Stochastic conditional geomodelling requires effective integration of geological patterns and various types of data, which is crucial but challenging. To address this, we propose a deep-learning framework (GANSim-surrogate) for conditioning geomodels to static well facies data, facies probability maps, and non-spatial global features, as well as dynamic time-dependent pressure or flow rate data observed at wells. The framework consists of a Convolutional Neural Network (CNN) generator trained from GANSim (a Generative Adversarial Network-based geomodelling simulation approach), a CNN-based surrogate, and options for searching appropriate input latent vectors for the generator. The four search methods investigated are Markov Chain Monte Carlo, Iterative Ensemble Smoother, gradient descent, and gradual deformation. The framework is validated with channelized reservoirs. First, a generator is trained using GANSim to generate geological facies models; in addition, a flow simulation surrogate is trained using a physics-informed approach.

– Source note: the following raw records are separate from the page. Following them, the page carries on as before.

AGORA 1.03 Clostridium botulinum Bf: Fatty acid oxidation
Organism: Clostridium botulinum Bf
3 reactions and 5 genes.

1. acetyl-CoA C-acyltransferase (butanoyl-CoA) (r) (ACACT2r), EC 2.3.1.16, 2.3.1.9
   Acetyl-CoA + Butanoyl-CoA <=> 3-Oxohexanoyl-CoA + CoA  (cytosol)
   Genes: g.1519.peg.1215

2. Acetyl Coenzyme A Acp Transacylase (ACOATA), EC 2.3.1.-, 2.3.1.179, 2.3.1.180
   acyl carrier protein + Acetyl-CoA <=> Acetyl-ACP + CoA  (cytosol)
   Genes: (g.1519.peg.219 or g.1519.peg.1226) and (g.1519.peg.1139)

3. Malonyl Coenzyme A-Acp Transacylase (MCOATA), EC 2.3.1.-, 2.3.1.0, 2.3.1.39
   acyl carrier protein + Malonyl-CoA <=> CoA + Malonyl-[acyl-carrier protein]  (cytosol)
   Genes: g.1519.peg.1437

Genes: g.1519.peg.1215, g.1519.peg.219, g.1519.peg.1226, g.1519.peg.1139, g.1519.peg.1437
YL44 (AGStecher/OMM12-Resource): L-isoleucine biosynthesis IV
Organism: Akkermansia muciniphila
15 reactions and 5 genes.

reaction | equation | compartment | EC | gene rule | PMID
L-Leucine:2-oxoglutarate aminotransferase | 2-Oxoglutarate + L-Leucine ⇌ L-Glutamate + 4MOP | cytosol | 2.6.1.42 | QQR32849_1 | -
L-Valine:2-oxoglutarate aminotransferase | 2-Oxoglutarate + L-Valine ⇌ L-Glutamate + 3-Methyl-2-oxobutanoate | cytosol | 2.6.1.42 | QQR32849_1 | -
L-Isoleucine:2-oxoglutarate aminotransferase | 2-Oxoglutarate + L-Isoleucine ⇌ L-Glutamate + 3MOP | cytosol | 2.6.1.42 | QQR32849_1 | -
2,3-Dihydroxy-3-methylbutanoate hydro-lyase | 2,3-Dihydroxy-isovalerate → H2O + 3-Methyl-2-oxobutanoate | cytosol | 4.2.1.9 | QQR33250_1 | -
(R)-2,3-Dihydroxy-3-methylbutanoate hydro-lyase | (2R)-2,3-dihydroxy-3-methylbutanoate → H2O + 3-Methyl-2-oxobutanoate | cytosol | 4.2.1.9 | QQR33250_1 | -
pyruvate:pyruvate acetaldehydetransferase (decarboxylating) | H+ + 2 Pyruvate → CO2 + ALCTT | cytosol | 2.2.1.6, 4.1.3.18 | QQR33724_1 | -
2-Acetolactate pyruvate-lyase (carboxylating) | ALCTT + TPP ⇌ Pyruvate + 2-Hydroxyethyl-ThPP | cytosol | 2.2.1.6, 4.1.3.18 | QQR33724_1 | -
pyruvate:thiamin diphosphate acetaldehydetransferase (decarboxylating) | H+ + Pyruvate + TPP → CO2 + 2-Hydroxyethyl-ThPP | cytosol | 2.2.1.6, 4.1.3.18 | QQR33044_1 and QQR33724_1 | -
(S)-2-Aceto-2-hydroxybutanoate pyruvate-lyase (carboxylating) | 2-Hydroxyethyl-ThPP + 2-Oxobutyrate ⇌ TPP + 2-Aceto-2-hydroxybutanoate | cytosol | 2.2.1.6, 4.1.3.18 | QQR33724_1 | -
(S)-2-Acetolactate pyruvate-lyase (carboxylating) | TPP + (2S)-2-hydroxy-2-methyl-3-oxobutanoate ⇌ Pyruvate + 2-Hydroxyethyl-ThPP | cytosol | 2.2.1.6, 4.1.3.18 | QQR33724_1 | -
pyruvate:2-oxobutanoate acetaldehydetransferase (decarboxylating) | H+ + Pyruvate + 2-Oxobutyrate → CO2 + 2-Aceto-2-hydroxybutanoate | cytosol | 2.2.1.6, 4.1.3.18 | QQR33724_1 | -
ketol-acid reductoisomerase (2-Acetolactate) | H+ + NADPH + 2-Aceto-2-hydroxybutanoate ⇌ NADP + 2,3-Dihydroxy-3-methylvalerate | cytosol | 1.1.1.86, 1.1.1.89 | QQR33328_1 | -
(R)-2,3-Dihydroxy-3-methylpentanoate hydro-lyase | 2,3-Dihydroxy-3-methylvalerate → H2O + 3MOP | cytosol | 4.2.1.9 | QQR33250_1 | -
dihydroxy-acid dehydratase (2,3-dihydroxy-3-methylpentanoate) | 2,3-Dihydroxy-3-methylvalerate → H2O + (R)-2-Oxo-3-methylpentanoate | cytosol | 4.2.1.9 | QQR33250_1 | -
pyruvate:pyruvate acetaldehydetransferase (decarboxylating) | H+ + 2 Pyruvate → CO2 + (2S)-2-hydroxy-2-methyl-3-oxobutanoate | cytosol | 2.2.1.6, 4.1.3.18 | QQR33724_1 | -

Genes: QQR33724_1, QQR33044_1, QQR32849_1, QQR33250_1, QQR33328_1
A KEGG organism pathway
Organism: Staphylococcus aureus subsp. aureus LGA251 (MRSA) (Prokaryotes > Bacteria > Bacilli > Staphylococcus)

[Reactions]
- Phosphatidate => CDP-diacylglycerol. CTP + Phosphatidate <=> Diphosphate + CDP-diacylglycerol (R01799, EC 2.7.7.41). Catalysed by phosphatidate cytidylyltransferase: SARLGA251_11720.
- 1,2-Diacyl-sn-glycerol => Phosphatidate. ATP + 1,2-Diacyl-sn-glycerol <=> ADP + Phosphatidate (R02240, EC 2.7.1.107). Catalysed by diacylglycerol kinase (ATP): SARLGA251_17800.
- Phosphatidylcholine => Choline phosphate + 1,2-Diacyl-sn-glycerol. Phosphatidylcholine + H2O <=> 1,2-Diacyl-sn-glycerol + Choline phosphate (R01312, EC 3.1.4.3). Catalysed by phospholipase C: hlb (SARLGA251_18220).
- sn-Glycero-3-phosphocholine => sn-Glycerol 3-phosphate + Choline. sn-Glycero-3-phosphocholine + H2O <=> Choline + sn-Glycerol 3-phosphate (R01030, EC 3.1.4.46). Catalysed by glycerophosphoryl diester phosphodiesterase: SARLGA251_01920, glpQ (SARLGA251_08770), SARLGA251_10330, SARLGA251_16110.
- sn-Glycerol 3-phosphate <=> Glycerone phosphate. sn-Glycerol 3-phosphate + NAD+ <=> Glycerone phosphate + NADH + H+ (R00842, EC 1.1.1.94). Catalysed by glycerol-3-phosphate dehydrogenase (NAD(P)+): gpsA (SARLGA251_13860).
- 1-Acyl-sn-glycerol 3-phosphate => Phosphatidate. Phosphatidate + CoA <=> 1-Acyl-sn-glycerol 3-phosphate + Acyl-CoA (R02241, EC 2.3.1.51). Catalysed by 1-acyl-sn-glycerol-3-phosphate acyltransferase: SARLGA251_16170.
- sn-Glycerol 1-phosphate => Heptaprenylglyceryl phosphate. sn-Glycerol 1-phosphate + all-trans-Heptaprenyl diphosphate <=> Heptaprenylglyceryl phosphate + Diphosphate (R12699, EC 2.5.1.-). Catalysed by heptaprenylglyceryl phosphate synthase: pcrB (SARLGA251_17910).
- Heptaprenylglycerol => Diacetylheptaprenylglycerol. Heptaprenylglycerol + 2 Acetyl-CoA <=> Diacetylheptaprenylglycerol + 2 CoA (R12701, EC 2.3.1.-). Catalysed by heptaprenylglycerol acetyltransferase: SARLGA251_06950.
- sn-Glycerol 3-phosphate <=> Glycerone phosphate. sn-Glycerol 3-phosphate + NADP+ <=> Glycerone phosphate + NADPH + H+ (R00844, EC 1.1.1.94). Catalysed by glycerol-3-phosphate dehydrogenase (NAD(P)+): gpsA.
- sn-Glycerol 3-phosphate <=> Glycerone phosphate. sn-Glycerol 3-phosphate + FAD <=> Glycerone phosphate + FADH2 (R00848, EC 1.1.5.3). Catalysed by glycerol-3-phosphate dehydrogenase: glpD (SARLGA251_12110).
- sn-Glycerol 3-phosphate => CDP-glycerol. CTP + sn-Glycerol 3-phosphate <=> Diphosphate + CDP-glycerol (R00856, EC 2.7.7.39). Catalysed by glycerol-3-phosphate cytidylyltransferase: tagD (SARLGA251_05750).
- sn-Glycerol 3-phosphate => 1-Acyl-sn-glycerol 3-phosphate. Acyl phosphate + sn-Glycerol 3-phosphate <=> 1-Acyl-sn-glycerol 3-phosphate + Orthophosphate (R12241, EC 2.3.1.275). Catalysed by acyl phosphate:glycerol-3-phosphate acyltransferase: SARLGA251_12630.
- Phosphatidylethanolamine => Ethanolamine phosphate + 1,2-Diacyl-sn-glycerol. Phosphatidylethanolamine + H2O <=> 1,2-Diacyl-sn-glycerol + Ethanolamine phosphate (R02052, EC 3.1.4.3). Catalysed by phospholipase C: hlb.
- sn-Glycero-3-phosphoethanolamine => Ethanolamine + sn-Glycerol 3-phosphate. sn-Glycero-3-phosphoethanolamine + H2O <=> Ethanolamine + sn-Glycerol 3-phosphate (R01470, EC 3.1.4.46). Catalysed by glycerophosphoryl diester phosphodiesterase: SARLGA251_01920, glpQ, SARLGA251_10330, SARLGA251_16110.
- CDP-diacylglycerol => Phosphatidylglycerophosphate. CDP-diacylglycerol + sn-Glycerol 3-phosphate <=> CMP + Phosphatidylglycerophosphate (R01801, EC 2.7.8.5). Catalysed by CDP-diacylglycerol---glycerol-3-phosphate 3-phosphatidyltransferase: pgsA (SARLGA251_11940).
- Phosphatidylglycerophosphate => Phosphatidylglycerol. Phosphatidylglycerophosphate + H2O <=> Phosphatidylglycerol + Orthophosphate (R02029, EC 3.1.3.27). Catalysed by phosphatidylglycerophosphatase: SARLGA251_15030.
- Phosphatidylglycerol => 1,2-Diacyl-sn-glycerol + 1,2-Diacyl-sn-glycerol. Phosphatidylglycerol + H2O <=> 1,2-Diacyl-sn-glycerol + sn-Glycerol 3-phosphate (R02027, EC 3.1.4.3). Catalysed by phospholipase C: hlb.
- Phosphatidylglycerol => Cardiolipin. 2 Phosphatidylglycerol <=> Cardiolipin + Glycerol (R07390, EC 2.7.8.-). Catalysed by cardiolipin synthase A/B: SARLGA251_12310, SARLGA251_18900.

[Other genes on the map]
- SARLGA251_16530: conserved hypothetical protein [K01048; EC 3.1.1.5]

The pathway described above: Glycerophospholipid metabolism - Staphylococcus aureus subsp. aureus LGA251 (MRSA)
KEGG pathway suf00564
Class: Metabolism > Lipid metabolism
# 2-Acyl-sn-glycero-3-phosphoglycerol (N-C16:1) metabolism (SMP0698456)

Organism: Trabulsiella guamensis ATCC 49490
Category: Metabolite Pathway / Metabolic
Propagated by homology from SMP0653539

## Description
The metabolism of 1-Acyl-sn-glycero-3-phosphoethanolamine compounds represents a tightly coordinated sequence of biosynthetic and degradative processes that connect lipid metabolism with central carbon pathways such as glycolysis. The pathway typically begins with the formation of glycerol 3-phosphate, generated through the NADPH-dependent reduction of dihydroxyacetone phosphate (DHAP) by glycerol-3-phosphate dehydrogenase, linking the lipid pathway to glycolytic intermediates. This glycerol 3-phosphate then serves as a foundational scaffold for phospholipid biosynthesis. In the first acylation step, glycerol-3-phosphate acyltransferase transfers an acyl group from a corresponding acyl-CoA (such as lauroyl-, myristoyl-, or palmitoyl-CoA) to the sn-1 position, producing a lysophosphatidic acid (LysoPA) species. A second acyl chain, typically unsaturated, is added at the sn-2 position by 1-acylglycerol-3-phosphate O-acyltransferase, forming a fully acylated phosphatidic acid (PA). This PA is then activated by CDP-diglyceride synthetase using cytidine triphosphate (CTP) to yield CDP-diacylglycerol (CDP-DG), a key intermediate in the biosynthesis of phospholipids. Through the action of phosphatidylserine synthase, L-serine is incorporated to form phosphatidylserine (PS), which is subsequently decarboxylated by phosphatidylserine decarboxylase to produce phosphatidylethanolamine (PE). This PE can then undergo N-acylation of its ethanolamine headgroup, catalyzed by phospholipase A1, which transfers an additional acyl group (often saturated) from an acyl-CoA to form 1-Acyl-sn-glycero-3-phosphoethanolamine (N-acyl-PE). At this point, the N-acyl-PE molecule may function as a membrane-associated signaling or structural lipid. However, it can also be routed back into central metabolism. Glycerophosphoryl diester phosphodiesterase hydrolyzes the compound to yield 1-acyl-sn-glycerol 3-phosphate, ethanolamine, and a proton. The liberated ethanolamine is further catabolized by ethanolamine ammonia-lyase, which converts it into acetaldehyde and ammonia. Acetaldehyde is then oxidized by acetaldehyde dehydrogenase in the presence of NAD⁺ and Coenzyme A to form acetyl-CoA, a core metabolic intermediate that feeds directly into the TCA cycle or glycolysis via the acetyl-CoA.
KBase model GCF_000231405.2: Methane metabolism
Organism: Desulfitobacterium metallireducens DSM 15288
5 reactions and 8 genes.
The model file names no subsystems; reactions are grouped by the subsystem or pathway that their identifiers have in BiGG, VMH, KEGG or MetaCyc.

reaction | equation | compartment | EC | gene rule | PMID
rxn03126_c0: Coenzyme B:coenzyme M:methanophenazine oxidoreductase | H+ + CoM-S-S-CoB + Dihydromethanophenazine → CoM + HTP + Methanophenazine | cytosol | 1.8.98.1 | (DESME_RS05280 and DESME_RS05260) or DESME_RS05265 | -
rxn02480_c0: 5,10-Methenyltetrahydromethanopterin 10-hydrolase (decyclizing) | H2O + 5,10-Methenyltetrahydromethanopterin ⇌ H+ + 5-Formyl-H4MPT | cytosol | 3.5.4.27 | DESME_RS10455 | -
rxn00545_c0: ATP:D-fructose-6-phosphate 1-phosphotransferase | ATP + D-fructose-6-phosphate ⇌ ADP + H+ + D-fructose-1,6-bisphosphate | cytosol | 2.7.1.11 | DESME_RS04355 and DESME_RS06255 | -
rxn00549_c0: D-Fructose-1,6-bisphosphate 1-phosphohydrolase | H2O + D-fructose-1,6-bisphosphate → Phosphate + D-fructose-6-phosphate | cytosol | 3.1.3.11 | DESME_RS14945 | -
rxn00786_c0: D-fructose-1,6-bisphosphate D-glyceraldehyde-3-phosphate-lyase (glycerone-phosphate-forming) | D-fructose-1,6-bisphosphate ⇌ Glycerone-phosphate + Glyceraldehyde3-phosphate | cytosol | 4.1.2.13 | DESME_RS14955 | -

Then, given well facies data, facies probability maps, global facies proportions, and dynamic bottomhole pressure data (BHP), the trained generator takes the first three static conditioning data and a latent vector as inputs and produces a random realistic facies model conditioned to the three static data. To condition to the dynamic data, the produced facies model is converted to permeability property and mapped to BHP data by the trained surrogate. Finally, the mismatch between the surrogate-produced and the observed BHP data is minimized to obtain appropriate input latent vectors which are further mapped into appropriate facies models through the generator. These facies models prove to be realistic and consistent with all of the conditioning data, and the framework is computationally efficient.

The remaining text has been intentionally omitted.